Modern DIY FM radio

Back in the day, building a DIY radio was fun! We only had to get our hands at a germanium diode, make some coils, and with a resistor and long wire as an antenna maybe we could get some sound out of those old white earplugs. That was back then. Now we have things like the Si4703 FM tuner chip that can tune in FM radio in the 76–108 MHz range, comes with integrated AGC and AFC, controlled by I2C, as well as a bunch of other acronyms which seem to make the whole DIY radio-building process outdated. The challenges of the past resulted in the proven solutions of the present in which we build upon.

This little project by [Patrick Müller] is a modern radio DIY tutorial.
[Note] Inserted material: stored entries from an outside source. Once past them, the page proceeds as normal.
AGORA2 Aeromicrobium massiliense JC14: Glycolysis/gluconeogenesis
Organism: Aeromicrobium massiliense JC14
22 reactions and 24 genes.

reaction | equation | compartment | EC | gene rule | PMID
alcohol dehydrogenase (ethanol) | Ethanol + NAD+ <=> Acetaldehyde + H+ + NADH | cytosol | 1.1.1.1, 1.1.1.71 | HGAM_RS01305 or HGAM_RS12770 or HGAM_RS14375 or HGAM_RS09170 or HGAM_RS07710 | -
Aldehyde Dehydrogenase (Acetaldehyde, NAD) | Acetaldehyde + H2O + NAD+ => Acetate + 2 H+ + NADH | cytosol | 1.2.1.3, 1.2.1.5 | HGAM_RS06690 or HGAM_RS06960 or HGAM_RS01625 | -
Acetyl Coenzyme A Synthetase | Acetate + ATP + CoA => Acetyl-CoA + AMP + Diphosphate | cytosol | 6.2.1.1 | HGAM_RS05305 | -
Enolase | D-Glycerate 2-phosphate <=> H2O + Phosphoenolpyruvate | cytosol | 4.2.1.11 | HGAM_RS07510 | -
Pyruvate Kinase | ADP + H+ + Phosphoenolpyruvate => ATP + Pyruvate | cytosol | 2.7.1.40 | HGAM_RS15605 | -
aldose 1-epimerase (glucose), reversible | beta D-glucose <=> D-glucose | cytosol | 5.1.3.3 | HGAM_RS05550 | -
Hexokinase (D-Glucose:ATP) | ATP + D-glucose => ADP + D-Glucose 6-phosphate + H+ | cytosol | 2.7.1.1, 2.7.1.2 | - | -
alpha-D-Glucose 6-phosphate ketol-isomerase | D-Glucose 6-phosphate <=> beta-D-glucose 6-phosphate | cytosol | 5.3.1.9 | HGAM_RS11325 | -
beta-D-Glucose 6-phosphate ketol-isomerase | beta-D-glucose 6-phosphate <=> D-Fructose 6-phosphate | cytosol | 5.3.1.9 | HGAM_RS11325 | -
Phosphofructokinase | ATP + D-Fructose 6-phosphate => ADP + D-Fructose 1,6-bisphosphate + H+ | cytosol | 2.7.1.11 | HGAM_RS04050 | -
Fructose-Bisphosphate Aldolase | D-Fructose 1,6-bisphosphate <=> Dihydroxyacetone phosphate + Glyceraldehyde 3-phosphate | cytosol | 4.1.2.13 | HGAM_RS05585 | -
Triose-Phosphate Isomerase | Dihydroxyacetone phosphate <=> Glyceraldehyde 3-phosphate | cytosol | 5.3.1.1 | HGAM_RS11295 | -
Glyceraldehyde-3-Phosphate Dehydrogenase | Glyceraldehyde 3-phosphate + NAD+ + phosphate <=> 3-Phospho-D-glyceroyl phosphate + H+ + NADH | cytosol | 1.2.1.12, 1.2.1.59 | HGAM_RS11285 | -
Phosphoglycerate Kinase | 3-Phospho-D-glycerate + ATP <=> 3-Phospho-D-glyceroyl phosphate + ADP | cytosol | 2.7.2.3 | HGAM_RS11290 | -
Fructose-Bisphosphatase | D-Fructose 1,6-bisphosphate + H2O => D-Fructose 6-phosphate + phosphate | cytosol | 3.1.3.11 | HGAM_RS07820 | -
Glucose-6-Phosphate Isomerase | D-Glucose 6-phosphate <=> D-Fructose 6-phosphate | cytosol | 5.3.1.9 | HGAM_RS11325 | -
phosphoglucomutase | beta D-Glucose 1-phosphate <=> beta-D-glucose 6-phosphate | cytosol | 5.4.2.2 | HGAM_RS03945 | -
pyruvate dehydrogenase (dihydrolipoamide dehydrogenase) | dihydrolipoamide + NAD+ => H+ + lipoamide + NADH | cytosol | 1.8.1.4 | HGAM_RS09830 or HGAM_RS00345 | -
Phosphoenolpyruvate Carboxykinase (GTP) | GTP + Oxaloacetate => CO2 + GDP + Phosphoenolpyruvate | cytosol | 4.1.1.32 | HGAM_RS02315 | -
Phosphofructokinase | ATP + D-Tagatose 6-phosphate => ADP + H+ + D-Tagatose 1,6-biphosphate | cytosol | 2.7.1.11 | HGAM_RS04050 | -
Phosphoglycerate Mutase | D-Glycerate 2-phosphate <=> 3-Phospho-D-glycerate | cytosol | 5.4.2.1, 5.4.2.11, 5.4.2.12 | HGAM_RS06410 | -
D-Glyceraldehyde:NAD+ Oxidoreductase Ec:1.2.1.3 | D-Glyceraldehyde + H2O + NAD+ <=> D-glycerate + 2 H+ + NADH | cytosol | 1.2.1.3 | HGAM_RS01625 or HGAM_RS06960 or HGAM_RS06690 | -

Genes: HGAM_RS05305, HGAM_RS01305, HGAM_RS12770, HGAM_RS14375, HGAM_RS09170, HGAM_RS07710, HGAM_RS06690, HGAM_RS06960, HGAM_RS01625, HGAM_RS07510, HGAM_RS05585, HGAM_RS07820, HGAM_RS11325, HGAM_RS05550, HGAM_RS11285, HGAM_RS09830, HGAM_RS00345, HGAM_RS02315, HGAM_RS04050, HGAM_RS11290, HGAM_RS06410, HGAM_RS03945, HGAM_RS15605, HGAM_RS11295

With an Arduino Nano as the brains and controller for an Si4703 breakout board, he builds a completely functional and portable FM radio. A small OLED display lets the user see audio volume, frequency, selected station and still has space left to show the current available battery voltage. It has volume control, radio station seek, and four buttons that allows quick access to memorized stations. The source code shows how it is possible to control the Si4703 FM tuner chip to suit your needs.

As for ICs, not everything is new, [Patrick] still used the good old LM386 amp to drive the speaker, which is almost 35 years old by now. As we can listen in the demo video, it can still output some seriously loud music sounds!

Sadly, due to the FM receiver band constraints, you can’t listen to Jupiter on this one.

18 thoughts on “Modern DIY FM radio

    1. Nothing prevents you from adding an external bandpass to help the LNA, but I doubt that it will make much of a difference in the case of FM radio. After downconversion, the “SDR” side of the radio does a pretty good job at digitally filtering for the desired channel.

    2. Application Note AN383 from Silicon Labs is worth downloading as it details AM and FM applications. It will also cover 162.400 MHz-163.275 MHz Weatherband as well as the aeronautical 120MHz AM band (different chip versions), Note that Weatherband are also marine radio channels. Also good for RDS (Radio Data Service).

      Check out Instructables > http://www.instructables.com/id/How-to-use-the-Si4703-FM-Radio-board-with-RDS-Ardu/ http://www.instructables.com/id/Use-Si4703-FM-Breakout-Board-on-Arduino-Uno/ <,

  1. “As we can listen in the demo video, it can still output some seriously loud music sounds!”

    I too was disappointed with the selected stations. Can’t stand pop, can’t stand >99% of rap. That radio deserves better! :P

    Liked how ‘clicky’ the buttons sound.

      1. I feel the need to point out that Maria McKee’s “Show Me Heaven” — played in the middle of the video — was a one-hit wonder song 27 years ago. Also, I feel old now.

  2. Very. Now all I want to see is someone make an RTL2832U/etc based one and build an in-the-ear DRM radio.

    Problem: make the chip work without carrying around an 18650 to power the thing.
    Ideas peoples?

  3. From the linked article: “But there is another problem: the Arduino Pro Mini runs at 8 MHz, half the speed of an Arduino Uno or Nano. My testing showed that this is too slow to drive the OLED display.”
    There is yet another problem: this guy doesn’t know what’s overclocking. I’ve seen ATtinys running at 30 MHz on a 3V power supply, so overclocking an ATmega to 16 MHz shouldn’t be a problem.

    “There is one “advanced” function in the source code to measure the battery level by comparing it to an internal 1.1 Volt referance inside the AVR chip.”
    Is using the ADC without calling analogRead() so advanced? And what’s a “referance”? He should turn on both his brain and the spell checker when writing these things.

    “We need to level-shift a total of three signals: SDA, SCL and RST. I had to use two I2C-shifters.”
    Seriously, is he using a shifter just for the reset signal? Does he know what a resistor is? And does he really need that reset signal?